▶ TASK GOAL: Print out every entry, keeping each line identical to the original.

▶ THE DATA:
# SLC27A3

Organism: Homo sapiens
Source: CM4AI KOLF21J CRISPRi Gene Perturbation Atlas, Harmonizome

Up-regulated genes (265):
FRAT1 PRSS36 NGF NCAPG2 MYMK CLCA1 SPRN EXT2 ESAM ADCY6 GDPD3 ENPP6 SPEGNB NFIA MCHR1 GFI1B CLDND2 ITIH2 EVPLL KCNH2 OR52A5 ACER1 ZMYND10 SAMD9 REP15
GPRC6A CEBPA DUOXA1 SNIP1 WDR64 CLEC4D MGAM CLEC1A CEP83 NPIPB9 EID3 SIGLEC15 TSSK1B CEP112 SLX1A ANKRD62 GLRA3 BANF2 BHLHA9 ZNF441 LRRIQ3 POU3F2 OR8D4 LGALS14 GREM1
OR2AJ1 LCN1 CCNB2 BMX MARCHF1 NOM1 CASTOR2 SERPINB2 LHX4 CLEC4G GPR149 SLC6A3 SPINK14 TNK1 TRIM74 KCNJ1 CCN3 TRPM8 SAMD7 HMX3 CLDN16 TBX15 POU4F1 PKP1 HEMK2
ATG4D TMEM254 TFAP2A MPIG6B IL2RA SLC22A16 GOLGA6B CYP2C8 ZNF225 DMP1 NANOS2 TPBG LY86 CTSS MKRN3 CYP1A1 APOH CA5A GYPB SLITRK1 SPEF1 SLC39A4 MR1 AP2M1 OR9Q1
MXI1 DRD5 VPS37C KCNQ5 NRGN GEM NLRP3 ADPRS CDK20 ZNF81 SMARCA5 SCIN KIF3A UBXN10 COLEC10 COL20A1 SUPT16H C1QTNF9B ATAD2 IGF1 CXorf65 ISLR2 GAPVD1 UST GET4
PCDHGA3 MPL CDR2 SIRPB1 TUBB2A OR4D9 GLIPR1L2 TACR2 QTGAL DUSP1 EHF ASPG DDX46 FAM3D GJA3 TPPP2 SPMIP1 SOSTDC1 ALDH3B2 GNL3 LRPPRC HMGB4 SERPINA11 GSTA5 FMO2
TMOD3 SLC4A9 HAPLN2 CZIB NKX2-5 ODAPH CACNA1S CD79B GABRR1 CLIP4 FKBP2 SCN10A ZNF674 PGAP1 ALDH3A1 ACTR10 LHFPL2 MICU3 HGFAC CACNG2 CRIP2 IRF7 C5orf52 PCDH7 GPX5
NTSR2 BATF TAS2R43 KIF24 TFEC HSD11B1 MGAM2 SCUBE1 TTLL13 NFU1 GPATCH11 YY1 FAM53C GOLGA8T CDHR5 RHOQ EFCC1 OR56A1 F11 P2RX2 SLC35D3 PEAK3 TSGA13 FAM167A ANKRD2
MAG COPZ2 PARD6G LEPROT CSF3R FRK TNP2 KCNA1 TYR SAA4 PRR20G LRRC46 BTBD10 OASL GJB1 F7 STRC ADAMTSL5 OR52P1 SHPK SLC6A17 HBB TMPRSS6 OXGR1 ZNF286A
GSR ZNF497 HOPX MAPK13 MAST2 MTFR1 FRMD1 CHRDL2 PSMA8 UNC45B HTR6 C9orf50 KLF2 CCL15 ASPHD2 ZNF407 KCNT1 PLPP1 THEMIS PAX6 DSPP THAP9 PAX5 NFATC3 RNASE6
GDI1 SLC2A2 LRRC63 SNRPF IL4I1 OR52E5 H2BC26 SLC30A10 TAAR8 NPIPB8 METTL5 AKAP11 RAD51AP2 TEX10 ZSCAN25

▶ TASK OUTPUT:
# SLC27A3

Organism: Homo sapiens
Source: CM4AI KOLF21J CRISPRi Gene Perturbation Atlas, Harmonizome

Up-regulated genes (265):
FRAT1 PRSS36 NGF NCAPG2 MYMK CLCA1 SPRN EXT2 ESAM ADCY6 GDPD3 ENPP6 SPEGNB NFIA MCHR1 GFI1B CLDND2 ITIH2 EVPLL KCNH2 OR52A5 ACER1 ZMYND10 SAMD9 REP15
GPRC6A CEBPA DUOXA1 SNIP1 WDR64 CLEC4D MGAM CLEC1A CEP83 NPIPB9 EID3 SIGLEC15 TSSK1B CEP112 SLX1A ANKRD62 GLRA3 BANF2 BHLHA9 ZNF441 LRRIQ3 POU3F2 OR8D4 LGALS14 GREM1
OR2AJ1 LCN1 CCNB2 BMX MARCHF1 NOM1 CASTOR2 SERPINB2 LHX4 CLEC4G GPR149 SLC6A3 SPINK14 TNK1 TRIM74 KCNJ1 CCN3 TRPM8 SAMD7 HMX3 CLDN16 TBX15 POU4F1 PKP1 HEMK2
ATG4D TMEM254 TFAP2A MPIG6B IL2RA SLC22A16 GOLGA6B CYP2C8 ZNF225 DMP1 NANOS2 TPBG LY86 CTSS MKRN3 CYP1A1 APOH CA5A GYPB SLITRK1 SPEF1 SLC39A4 MR1 AP2M1 OR9Q1
MXI1 DRD5 VPS37C KCNQ5 NRGN GEM NLRP3 ADPRS CDK20 ZNF81 SMARCA5 SCIN KIF3A UBXN10 COLEC10 COL20A1 SUPT16H C1QTNF9B ATAD2 IGF1 CXorf65 ISLR2 GAPVD1 UST GET4
PCDHGA3 MPL CDR2 SIRPB1 TUBB2A OR4D9 GLIPR1L2 TACR2 QTGAL DUSP1 EHF ASPG DDX46 FAM3D GJA3 TPPP2 SPMIP1 SOSTDC1 ALDH3B2 GNL3 LRPPRC HMGB4 SERPINA11 GSTA5 FMO2
TMOD3 SLC4A9 HAPLN2 CZIB NKX2-5 ODAPH CACNA1S CD79B GABRR1 CLIP4 FKBP2 SCN10A ZNF674 PGAP1 ALDH3A1 ACTR10 LHFPL2 MICU3 HGFAC CACNG2 CRIP2 IRF7 C5orf52 PCDH7 GPX5
NTSR2 BATF TAS2R43 KIF24 TFEC HSD11B1 MGAM2 SCUBE1 TTLL13 NFU1 GPATCH11 YY1 FAM53C GOLGA8T CDHR5 RHOQ EFCC1 OR56A1 F11 P2RX2 SLC35D3 PEAK3 TSGA13 FAM167A ANKRD2
MAG COPZ2 PARD6G LEPROT CSF3R FRK TNP2 KCNA1 TYR SAA4 PRR20G LRRC46 BTBD10 OASL GJB1 F7 STRC ADAMTSL5 OR52P1 SHPK SLC6A17 HBB TMPRSS6 OXGR1 ZNF286A
GSR ZNF497 HOPX MAPK13 MAST2 MTFR1 FRMD1 CHRDL2 PSMA8 UNC45B HTR6 C9orf50 KLF2 CCL15 ASPHD2 ZNF407 KCNT1 PLPP1 THEMIS PAX6 DSPP THAP9 PAX5 NFATC3 RNASE6
GDI1 SLC2A2 LRRC63 SNRPF IL4I1 OR52E5 H2BC26 SLC30A10 TAAR8 NPIPB8 METTL5 AKAP11 RAD51AP2 TEX10 ZSCAN25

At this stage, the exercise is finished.